Posdata: He caminado, mucho. Camino por el simple placer de hacerlo. A veces salgo de mi casa sin una ruta previa. Voy al parque central, camino con cuidado, porque ahora las banquetas están cubiertas de lajas resbalosísimas. Camino con sumo cuidado. Ya no puedo caminar con el caminar atrabancado de los jóvenes. Bajo por la “bajada” de Guadalupe, siento el viento que viene de la Ciénega, miro el árbol jacarandoso lleno de morados, aspiro el aroma que vuela de las florerías, doblo a la izquierda y, a la mitad de la calle, encuentro la peluquería de mi maestro Armando Aguilar, peluquero que me cortó el cabello desde niño. Salgo sin ruta previa, sólo la que dicta el corazón. De hoy en adelante haré la misma ruta, pero ya no entraré a la peluquería de mi maestro Armando, porque mi mamá me dijo que la otra tarde escuchó que las campanas del templo de Guadalupe tocaron a muerto. Dejó de lavar los trastes, levantó la cara y oyó. Dejó que el tañido se deshiciera. Pensó que esas campanas anunciaban la muerte de alguien. Al otro día se enteró que era misa en honor al maestro peluquero. “Si lo hubiera sabido habría ido a misa”, dijo mi mamá.
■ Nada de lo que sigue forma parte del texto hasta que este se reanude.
EMBL GEMs Prevotella baroniae DSM 16972 JCM 13447: Pyrimidine metabolism
Organism: Prevotella baroniae DSM 16972 JCM 13447
3 reactions and 3 genes.
The model file names no subsystems; reactions are grouped by the subsystem or pathway that their identifiers have in BiGG, VMH, KEGG or MetaCyc.

- DCMP + H+ + H2O ⇌ DUMP + Ammonium in the cytosol. DCMP deaminase (EC 3.5.4.12), encoded by WP_025880849.1.
- Cytidine + ITP → CMP + H+ + IDP in the cytosol. ITP:cytidine 5'-phosphotransferase (EC 2.7.1.48), encoded by WP_025879980.1.
- ITP + Uridine → H+ + IDP + UMP in the cytosol. Uridine kinase (ITP:Uridine) (EC 2.7.1.48), encoded by WP_025879980.1 or WP_025880985.1.
[Further reactions]
* trans-Hex-2-enoyl-CoA => Hexanoyl-CoA. trans-Hex-2-enoyl-CoA + NADPH + H+ <=> Hexanoyl-CoA + NADP+ (R06985, EC 1.3.1.38). Catalysed by mitochondrial enoyl-[acyl-carrier protein] reductase / trans-2-enoyl-CoA reductase: GVI51_B04257.
* trans-Oct-2-enoyl-CoA => Octanoyl-CoA. Octanoyl-CoA + NADP+ <=> trans-Oct-2-enoyl-CoA + NADPH + H+ (R03776, EC 1.3.1.38). Catalysed by mitochondrial enoyl-[acyl-carrier protein] reductase / trans-2-enoyl-CoA reductase: GVI51_B04257.
* trans-Dec-2-enoyl-CoA => Decanoyl-CoA. Decanoyl-CoA + NADP+ <=> trans-Dec-2-enoyl-CoA + NADPH + H+ (R04753, EC 1.3.1.38). Catalysed by mitochondrial enoyl-[acyl-carrier protein] reductase / trans-2-enoyl-CoA reductase: GVI51_B04257.
* 2-trans-Dodecenoyl-CoA => Lauroyl-CoA. Lauroyl-CoA + NADP+ <=> 2-trans-Dodecenoyl-CoA + NADPH + H+ (R03856, EC 1.3.1.38). Catalysed by mitochondrial enoyl-[acyl-carrier protein] reductase / trans-2-enoyl-CoA reductase: GVI51_B04257.
* trans-Tetradec-2-enoyl-CoA => Tetradecanoyl-CoA. Tetradecanoyl-CoA + NADP+ <=> trans-Tetradec-2-enoyl-CoA + NADPH + H+ (R03989, EC 1.3.1.38). Catalysed by mitochondrial enoyl-[acyl-carrier protein] reductase / trans-2-enoyl-CoA reductase: GVI51_B04257.
* trans-Hexadec-2-enoyl-CoA => Palmitoyl-CoA. Palmitoyl-CoA + NADP+ <=> trans-Hexadec-2-enoyl-CoA + NADPH + H+ (R01278, EC 1.3.1.38). Catalysed by mitochondrial enoyl-[acyl-carrier protein] reductase / trans-2-enoyl-CoA reductase: GVI51_B04257.
* Hexadecanoic acid => Palmitoyl-CoA. ATP + Hexadecanoic acid + CoA <=> AMP + Palmitoyl-CoA + Diphosphate (R01280, EC 6.2.1.3). Catalysed by long-chain-fatty-acid---CoA ligase: GVI51_H09361 (2888759), GVI51_I09735 (2889275), GVI51_K07139 (2890400).
* Hexadecanoyl-[acp] => 3-Oxostearoyl-[acp]. Hexadecanoyl-[acp] + Malonyl-[acyl-carrier protein] <=> 3-Oxostearoyl-[acp] + Acyl-carrier protein + CO2 (R07762, EC 2.3.1.179, 2.3.1.199). Catalysed by 3-oxoacyl-[acyl-carrier-protein] synthase II: GVI51_J02805; fatty acid elongase 2: FEN1 (2890559); fatty acid elongase 3: SUR4 (2888002).
* 3-Oxostearoyl-[acp] => (3R)-3-Hydroxyoctadecanoyl-[acyl-carrier protein]. 3-Oxostearoyl-[acp] + NADPH + H+ <=> (3R)-3-Hydroxyoctadecanoyl-[acyl-carrier protein] + NADP+ (R07763, EC 1.1.1.100). Catalysed by 3-oxoacyl-[acyl-carrier protein] reductase: GVI51_M12969.
* Hexadecanoyl-[acp] => Palmitoyl-CoA. Hexadecanoyl-[acp] + CoA <=> Palmitoyl-CoA + Acyl-carrier protein (R10700, EC 2.3.1.86). Catalysed by fatty acid synthase subunit beta, fungi type: GVI51_D00407.
* Palmitoyl-CoA => 3-Oxostearoyl-CoA. Malonyl-CoA + Palmitoyl-CoA <=> 3-Oxostearoyl-CoA + CoA + CO2 (R07758, EC 2.3.1.199). Catalysed by fatty acid elongase 2: FEN1; fatty acid elongase 3: SUR4.
* 3-Oxostearoyl-CoA => 3-Hydroxyoctadecanoyl-CoA. 3-Oxostearoyl-CoA + NADPH + H+ <=> 3-Hydroxyoctadecanoyl-CoA + NADP+ (R07759, EC 1.1.1.330). Catalysed by 17beta-estradiol 17-dehydrogenase / very-long-chain 3-oxoacyl-CoA reductase: IFA38 (2888772).
* 3-Hydroxyoctadecanoyl-CoA => (2E)-Octadecenoyl-CoA. 3-Hydroxyoctadecanoyl-CoA <=> (2E)-Octadecenoyl-CoA + H2O (R07760, EC 4.2.1.134). Catalysed by very-long-chain (3R)-3-hydroxyacyl-CoA dehydratase: GVI51_L03377 (2890739).
* (2E)-Octadecenoyl-CoA => Stearoyl-CoA. (2E)-Octadecenoyl-CoA + NADPH + H+ <=> Stearoyl-CoA + NADP+ (R07761, EC 1.3.1.93). Catalysed by very-long-chain enoyl-CoA reductase: GVI51_K01683 (2890031).
* Links Stearoyl-CoA and Oleoyl-CoA. Stearoyl-CoA + 2 Ferrocytochrome b5 + Oxygen + 2 H+ <=> Oleoyl-CoA + 2 Ferricytochrome b5 + 2 H2O (R02222, EC 1.14.19.1). Catalysed by stearoyl-CoA desaturase (Delta-9 desaturase): GVI51_I00231 (2889318).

Si algo me causa ansiedad es ir a cortarme el cabello, me enerva sentarme frente a espejos que reflejan mi imagen, tener que decir algo con el hombre (o la mujer) que me corta el cabello. Un día te conté, mi niña, que tal ansiedad se diluía cuando hallaba a mi maestro Armando en su peluquería. Ahí él era quien hablaba, él quien me contaba cómo era mi casa, cómo era yo de niño y cómo él y mi papá fueron amigos.
Ahora caminaré, como siempre lo he hecho, sin ruta preestablecida, pero cuando pase por la casa de mi maestro extrañaré su presencia. Desde acá mando un abrazo respetuoso a toda su familia. Permitan que les diga que don Armando fue un hombre trabajador, un buen hombre.